The first time I saw Lake Michigan I was stunned, not only by its oceanic size but its vivid blue color and clarity. Lake Michigan is one of the clearest freshwater lakes in the world. Sadly, the crystal clarity of the water is largely due to the invasive zebra and quagga mussels that now carpet the lake’s bottom, filtering the plankton, algae, and nutrients required to support a healthy ecosystem. These invaders have been incredibly successful colonizers of the Great Lakes and other freshwater habitats, and interestingly, they originated from the brackishwater (salty) Ponto-Caspian Seas. Since the opening of the St. Lawrence Seaway in 1959, Great Lakes ecosystems have been inundated with successive invasions of almost 200 different species, many of which originated from saltwater habitats. Throughout Earth’s history, aquatic species have largely been restricted to live in narrow salinity ranges. How have these saltwater organisms been so successful at colonizing freshwater habitats like the Great Lakes?

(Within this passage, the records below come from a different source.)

11. HMR_1695
   3alpha,7alpha-dihydroxy-5beta-cholestanate [cytosol] <-> 3alpha,7alpha-dihydroxy-5beta-cholestanate [endoplasmic reticulum]

12. HMR_1725
   chenodeoxycholoyl-CoA [cytosol] <-> chenodeoxycholoyl-CoA [endoplasmic reticulum]

13. HMR_1850
   cholate [cytosol] <-> cholate [endoplasmic reticulum]

14. HMR_1854
   chenodiol [cytosol] <-> chenodiol [endoplasmic reticulum]

15. HMR_7307
   (alpha-D-mannosyl)8-beta-D-mannosyl-diacetylchitobiosyl-L-asparagine (protein) [endoplasmic reticulum] -> (alpha-D-mannosyl)8-beta-D-mannosyl-diacetylchitobiosyl-L-asparagine (protein) [Golgi apparatus]

16. HMR_1809
   5beta-cholestan-3alpha,7alpha,12alpha-triol [cytosol] <-> 5beta-cholestan-3alpha,7alpha,12alpha-triol [endoplasmic reticulum]

17. HMR 0020
   cholesterol-ester pool [cytosol] <-> cholesterol-ester pool [endoplasmic reticulum]

18. HMR_0461
   PC-LD pool [cytosol] <-> PC-LD pool [endoplasmic reticulum]
   Genes: PCTP

19. HMR_0462
   2-lysolecithin pool [cytosol] <-> 2-lysolecithin pool [endoplasmic reticulum]

20. HMR_0464
   PE-LD pool [cytosol] <-> PE-LD pool [endoplasmic reticulum]

21. HMR_0466
   PS-LD pool [cytosol] <-> PS-LD pool [endoplasmic reticulum]

22. HMR 0467
   PI pool [cytosol] <-> PI pool [endoplasmic reticulum]

23. HMR_0664
   TAG-LD pool [cytosol] <-> TAG-LD pool [endoplasmic reticulum]
   Genes: (DAGLA) or (DAGLB)

24. HMR_0730
   ceramide pool [cytosol] <-> ceramide pool [endoplasmic reticulum]
   Genes: (VAPA) or (CERT1 [COL4A3BP]) or (VAPB) or (CSNK1G2) or (PPM1L) or (PRKD1)

25. HMR_0768
   glucosylceramide pool [cytosol] -> glucosylceramide pool [endoplasmic reticulum]

26. HMR 0771
   SM pool [cytosol] <-> SM pool [endoplasmic reticulum]

27. HMR 0966
   5(S)-HETE [cytosol] -> 5(S)-HETE [endoplasmic reticulum]

28. HMR_1035
   GSH [cytosol] <-> GSH [endoplasmic reticulum]

29. HMR_1143
   5-oxo-6-trans-LTB4 [cytosol] <-> 5-oxo-6-trans-LTB4 [endoplasmic reticulum]

30. HMR_1189
   5-oxo-(6E)-12-epi-LTB4 [cytosol] <-> 5-oxo-(6E)-12-epi-LTB4 [endoplasmic reticulum]

31. HMR_1240
   10,11-dihydro-20-trihydroxy-LTB4 [endoplasmic reticulum] -> 10,11-dihydro-20-trihydroxy-LTB4 [cytosol]

32. HMR_1252
   20-CoA-20-oxo-LTB4 [cytosol] <-> 20-CoA-20-oxo-LTB4 [endoplasmic reticulum]

33. HMR_1269
   10,11-dihydro-LTB4-CoA [cytosol] -> 10,11-dihydro-LTB4-CoA [endoplasmic reticulum]

34. HMR 1306
   prostaglandin G2 [cytosol] <-> prostaglandin G2 [endoplasmic reticulum]

35. HMR_1309
   prostaglandin I2 [cytosol] <-> prostaglandin I2 [endoplasmic reticulum]

36. HMR 1311
   prostaglandin H2 [cytosol] <-> prostaglandin H2 [endoplasmic reticulum]

37. HMR 1316
   thromboxane B2 [cytosol] <-> thromboxane B2 [endoplasmic reticulum]

38. HMR 1331
   prostaglandin D2 [cytosol] <-> prostaglandin D2 [endoplasmic reticulum]
* Indole-3-acetaldehyde <=> Indole-3-acetate. Indole-3-acetaldehyde + NAD+ + H2O <=> Indole-3-acetate + NADH + H+ (R02678, EC 1.2.1.3). Catalysed by aldehyde dehydrogenase (NAD+): J5J86_10490, J5J86_17935.
* (Indol-3-yl)acetamide <=> Indole-3-acetate. (Indol-3-yl)acetamide + H2O <=> Indole-3-acetate + Ammonia (R03096, EC 3.5.1.4). Catalysed by amidase: J5J86_01885, J5J86_01985, J5J86_16570, J5J86_18105.
* (Indol-3-yl)acetamide <=> 3-Indoleacetonitrile. (Indol-3-yl)acetamide <=> 3-Indoleacetonitrile + H2O (R04020, EC 4.2.1.84). Catalysed by nitrile hydratase subunit alpha: nthA (J5J86_16685); nitrile hydratase subunit beta: nthB (J5J86_16680).
* 3-Indoleacetonitrile <=> Indole-3-acetate. 3-Indoleacetonitrile + 2 H2O <=> Indole-3-acetate + Ammonia (R03093, EC 3.5.5.1). Catalysed by nitrilase: J5J86_03610, J5J86_10285, J5J86_18020.
* 4-Hydroxybenzoyl-CoA <=> 4-Hydroxybenzoate. 4-Hydroxybenzoyl-CoA + H2O <=> 4-Hydroxybenzoate + CoA (R01301, EC 3.1.2.23). Catalysed by 4-hydroxybenzoyl-CoA thioesterase: J5J86_10615.
* Phenylacetyl-CoA <=> Phenylacetic acid. Phenylacetyl-CoA + H2O <=> Phenylacetic acid + CoA (R09840, EC 3.1.2.-). Catalysed by acyl-CoA thioesterase: paaI (J5J86_24320).
* 3-Oxoadipyl-CoA <=> 3-Oxoadipate. Succinyl-CoA + 3-Oxoadipate <=> Succinate + 3-Oxoadipyl-CoA (R02990, EC 2.8.3.6). Catalysed by 3-oxoadipate CoA-transferase, alpha subunit: J5J86_05585, J5J86_07240; 3-oxoadipate CoA-transferase, beta subunit: J5J86_05590, J5J86_07245.
* 3-Oxoadipate <=> 2-Maleylacetate. 3-Oxoadipate + NAD+ <=> 2-Maleylacetate + NADH + H+ (R02988, EC 1.3.1.32). Catalysed by maleylacetate reductase: J5J86_10270.
* 3-Oxoadipate <=> 2-Maleylacetate. 3-Oxoadipate + NADP+ <=> 2-Maleylacetate + NADPH + H+ (R02989, EC 1.3.1.32). Catalysed by maleylacetate reductase: J5J86_10270.
* 3-Hydroxyanthranilate <=> Cinnavalininate. 2 3-Hydroxyanthranilate + 4 Oxygen <=> Cinnavalininate + 2 Superoxide + 2 Hydrogen peroxide + 2 H+ (R02670, EC 1.11.1.21, 1.11.1.6). Catalysed by catalase: J5J86_14260; catalase-peroxidase: katG.
* Nicotinate D-ribonucleotide <=> Nicotinate. Nicotinate D-ribonucleotide + Diphosphate + ADP + Orthophosphate <=> Nicotinate + 5-Phospho-alpha-D-ribose 1-diphosphate + ATP + H2O + H+ (R01724, EC 6.3.4.21). Catalysed by nicotinate phosphoribosyltransferase: pncB (J5J86_21895).
* Nicotinate <=> Nicotinamide. Nicotinamide + H2O <=> Nicotinate + Ammonia (R01268, EC 3.5.1.19). Catalysed by nicotinamidase/pyrazinamidase: pncA (J5J86_00355).
* Nicotinate D-ribonucleotide <=> Deamino-NAD+. Deamino-NAD+ + H2O <=> AMP + Nicotinate D-ribonucleotide (R03004, EC 3.6.1.22, 3.6.1.9). Catalysed by NAD+ diphosphatase: nudC (J5J86_07325); nucleoside triphosphate diphosphatase: mazG.
* Nicotinate D-ribonucleotide <=> Nicotinate D-ribonucleoside. Nicotinate D-ribonucleotide + H2O <=> Nicotinate D-ribonucleoside + Orthophosphate (R03346, EC 3.1.3.5). Catalysed by 5'/3'-nucleotidase: surE.
* NAD+ <=> NADP+. ATP + NAD+ <=> ADP + NADP+ (R00104, EC 2.7.1.23). Catalysed by NAD+ kinase: J5J86_21580.
* NAD+ <=> Nicotinamide. NAD+ + Histone N6-acetyl-L-lysine + H2O <=> Nicotinamide + Histone-L-lysine + O-Acetyl-ADP-ribose + H+ (R10633, EC 2.3.1.286). Catalysed by NAD-dependent protein deacetylase/lipoamidase: J5J86_10115.
* NAD+ <=> Nicotinamide. NAD+ + Protein N6-acetyl-L-lysine + H2O <=> Nicotinamide + Protein lysine + O-Acetyl-ADP-ribose + H+ (R10634, EC 2.3.1.286). Catalysed by NAD-dependent protein deacetylase/lipoamidase: J5J86_10115.
* NAD+ <=> NADP+. NADPH + NAD+ + H+ <=> NADP+ + NADH + H+ (R13176, EC 7.1.1.1). Catalysed by proton-translocating NAD(P)+ transhydrogenase subunit alpha: J5J86_06260, J5J86_06265; proton-translocating NAD(P)+ transhydrogenase subunit beta: J5J86_06255.
* dGDP <=> dGTP. dGTP + Pyruvate <=> dGDP + Phosphoenolpyruvate (R01858, EC 2.7.1.40). Catalysed by pyruvate kinase: pyk.
* dGDP <=> dGMP. ATP + dGMP <=> ADP + dGDP (R02090, EC 2.7.4.8). Catalysed by guanylate kinase: gmk.
* dCDP <=> dCMP. ATP + dCMP <=> ADP + dCDP (R01665, EC 2.7.4.25). Catalysed by CMP/dCMP kinase: J5J86_21735.
* 4-Methyl-2-oxopentanoate <=> L-Leucine. L-Leucine + H2O + NAD+ <=> 4-Methyl-2-oxopentanoate + Ammonia + NADH + H+ (R01088, EC 1.4.1.9). Catalysed by leucine dehydrogenase: J5J86_05470.
* L-Alanine <=> D-Alanine (R00401, EC 5.1.1.1). Catalysed by alanine racemase: alr (J5J86_04330), alr (J5J86_16910).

Coincidentally, that first experience of mine with Lake Michigan was during my travel from Washington, DC to Madison, WI to start a postdoc position with Carol E. Lee at the University of Wisconsin - Madison. One of the reasons I decided to join in her lab was a 2008 paper by Lee & Gelembiuk describing evolutionary factors and scenarios that could allow certain invading populations to be successful in novel habitats. I was particularly intrigued by one scenario, in which fluctuating environments could promote the maintenance of important genetic variation in populations, facilitating rapid adaptation in novel environments. This process could explain how many invaders of freshwater habitats have rapidly evolved the ability to tolerate fresh water.  

Me (David Stern) collecting copepods with a plankton
net from Lake Michigan. Racine, Wisconsin 2020

Our recent study explored this hypothesis using population genomic data from the copepod Eurytemora affinis, a successful invader of the Great Lakes and other freshwater habitats. Its native ranges include estuaries and salt marshes that exhibit temporal and spatial variation in salinity. Analyzing replicated invasion events from distinct source populations, we found that many of the same genomic loci were under selection across freshwater invasion events and that a significant proportion of those loci also had signatures of fluctuating selection in the native ranges. These results supported the hypothesis that fluctuating environments could repeatedly generate successful invaders through evolutionary processes maintaining key genetic variation.